BTW - Personally, I’m only about 10-20% convinced.
And suppose Duke sent out letters to kids, saying “Congratulations! We’ve admitted you to the class of XXXX! You’ll be among the lowest qualified students. We think you have a smaller chance of graduating than more qualified students.”
Which students would that drive away? I don’t think it would drive away very many, because people overestimate their own capabilities. Each student who wanted to go to Duke and who got one of those letters would be thinking, not me, I’m one of the ones who is going to succeed.
Maybe you’re right. There may not be any practical consequence to this line of research. Who knows. I’ll respond with the following bit of mythology a propos the pursuit of knowledge for its own sake …
Benjamin Franklin finishes delivering his report on his famous experiments
with electricity.
Someone asks - "Of What possible use are your researches on electricity?"
Franklin replies - "Of What possible use is a newborn baby?"
That NY Times magazine link that was discussed a few pages ago said that UT has a little application that takes 14 variables about a new freshman (SATs, high school GPA, parental income, and some other stuff) and spits out a probablility that the student will graduate. (I suppose someone did a logistic regression on student data from earlier years.) So I don’t think it’s either controversial or surprising that a college would have info about which students are least likely to graduate.

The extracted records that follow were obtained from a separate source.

* Quercetin <=> Isoquercitrin. Isoquercitrin + H2O <=> Quercetin + beta-D-Glucose (R13065, EC 3.2.1.21). Catalysed by beta-glucosidase: LMT64_11650.
* Itaconate <=> Itaconyl-CoA. ATP + Itaconate + CoA <=> ADP + Orthophosphate + Itaconyl-CoA (R02404, EC 6.2.1.5). Catalysed by succinyl-CoA synthetase alpha subunit: sucD; succinyl-CoA synthetase beta subunit: sucC.
* Glycerone phosphate <=> Methylglyoxal. Glycerone phosphate <=> Methylglyoxal + Orthophosphate (R01016, EC 4.2.3.3). Catalysed by methylglyoxal synthase: mgsA (LMT64_06435).
* GTP <=> Guanosine 3'-diphosphate 5'-triphosphate. ATP + GTP <=> AMP + Guanosine 3'-diphosphate 5'-triphosphate (R00429, EC 2.7.6.5). Catalysed by GTP diphosphokinase / guanosine-3',5'-bis(diphosphate) 3'-diphosphatase: LMT64_02200.
* Guanosine 3'-diphosphate 5'-triphosphate <=> Guanosine 3',5'-bis(diphosphate). Guanosine 3'-diphosphate 5'-triphosphate + H2O <=> Guanosine 3',5'-bis(diphosphate) + Orthophosphate (R03409, EC 3.6.1.11, 3.6.1.40). Catalysed by exopolyphosphatase / guanosine-5'-triphosphate,3'-diphosphate pyrophosphatase: LMT64_09405.
* Guanosine 3',5'-bis(diphosphate) <=> GDP. Guanosine 3',5'-bis(diphosphate) + H2O <=> GDP + Diphosphate (R00336, EC 3.1.7.2). Catalysed by GTP diphosphokinase / guanosine-3',5'-bis(diphosphate) 3'-diphosphatase: LMT64_02200.
* GDP <=> GTP. GTP + Pyruvate <=> GDP + Phosphoenolpyruvate (R00430, EC 2.7.1.40). Catalysed by pyruvate kinase: LMT64_01300, pyk.
* Guanine <=> GMP. GMP + Diphosphate <=> Guanine + 5-Phospho-alpha-D-ribose 1-diphosphate (R01229, EC 2.4.2.8). Catalysed by hypoxanthine phosphoribosyltransferase: hpt (LMT64_05265).
* Xanthine <=> Xanthosine 5'-phosphate. Xanthosine 5'-phosphate + Diphosphate <=> Xanthine + 5-Phospho-alpha-D-ribose 1-diphosphate (R02142, EC 2.4.2.8). Catalysed by hypoxanthine phosphoribosyltransferase: hpt.
* Xanthosine 5'-phosphate <=> Xanthosine. Xanthosine 5'-phosphate + H2O <=> Xanthosine + Orthophosphate (R02719, EC 3.1.3.5). Catalysed by 5'-nucleotidase: LMT64_13815; 5'/3'-nucleotidase: surE.
* Xanthosine <=> Xanthine. Xanthosine + Orthophosphate <=> Xanthine + alpha-D-Ribose 1-phosphate (R02297, EC 2.4.2.1). Catalysed by purine-nucleoside phosphorylase: deoD.
* dGTP <=> dGMP. dGTP + H2O <=> dGMP + Diphosphate (R01855, EC 3.6.1.-). Catalysed by XTP/dITP diphosphohydrolase: rdgB (LMT64_09595).
* dGTP <=> Deoxyguanosine. dGTP + H2O <=> Deoxyguanosine + Triphosphate (R01856, EC 3.1.5.1). Catalysed by dGTPase: dgt (LMT64_07745).
* Deoxyguanosine <=> dGMP. dGMP + H2O <=> Deoxyguanosine + Orthophosphate (R01968, EC 3.1.3.5). Catalysed by 5'-nucleotidase: LMT64_13815; 5'/3'-nucleotidase: surE.
* Deoxyguanosine <=> Guanine. Deoxyguanosine + Orthophosphate <=> Guanine + 2-Deoxy-D-ribose 1-phosphate (R01969, EC 2.4.2.1). Catalysed by purine-nucleoside phosphorylase: deoD.
* Dihydrofolate <=> Folate. Dihydrofolate + NAD+ <=> Folate + NADH + H+ (R02235, EC 1.5.1.3). Catalysed by dihydrofolate reductase: LMT64_00235.
* Folate <=> Tetrahydrofolate. Tetrahydrofolate + 2 NAD+ <=> Folate + 2 NADH + 2 H+ (R00937, EC 1.5.1.3). Catalysed by dihydrofolate reductase: LMT64_00235.
* Folinic acid <=> 5,10-Methenyltetrahydrofolate. ATP + Folinic acid + H+ <=> ADP + Orthophosphate + 5,10-Methenyltetrahydrofolate (R02301, EC 6.3.3.2). Catalysed by 5-formyltetrahydrofolate cyclo-ligase: LMT64_09510.
* Tetrahydrofolate <=> 10-Formyltetrahydrofolate. L-Methionyl-tRNA + 10-Formyltetrahydrofolate <=> Tetrahydrofolate + N-Formylmethionyl-tRNA (R03940, EC 2.1.2.9). Catalysed by methionyl-tRNA formyltransferase: fmt (LMT64_07535).
* Tetrahydrofolate <=> 5,10-Methenyltetrahydrofolate. 5'-Phosphoribosylglycinamide + 5,10-Methenyltetrahydrofolate + H2O <=> 5'-Phosphoribosyl-N-formylglycinamide + Tetrahydrofolate (R04326, EC 2.1.2.2). Catalysed by phosphoribosylglycinamide formyltransferase 1: purN.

Well, I think Arcidiacono et al. are trying to go a little deeper than this.
Regardless, I personally don’t think this paper is very interesting, and I regret spending the time reading it. I was really just responding to comments about the paper that you directed towards me.
Something like the expanded calculator linked to from the bottom of http://www.heri.ucla.edu/GradRateCalculator.php ?
But once those least likely were identified, programs were established to turn this around and increase their grad chances, “to take large numbers of highly motivated working-class teenagers and give them the tools they need to become successful professionals.”
@Fredjan - of course it gives SOME regard to academic achievement. But you don’t get the academically highest achieving 7% by taking 7% from every school. You don’t even get the highest achieving URMs, because they could be in the slightly lower percentiles at very strong urban schools.
But you do get representation from every state legislative district, which is probably an important factor in how the state universities in Texas manage their political relationships with members of the state legislature.
Sorry for steering you to that article, @al2simon.
It seems to me that whether the mismatch theory is true and whether affirmative action ought to be continued are orthogonal. Suppose mismatch theory is right: it could still be the case that affirmative action is good policy. Maybe the benefits to the affirmative action students who succeed, and to the rest of the students, and to society, outweigh the disadvantages to the other affirmative action students who freely chose to attend the university.
But it is also clearly the case that if a selective university knows that certain identifiable students are unlikely to succeed without help, it should provide the help.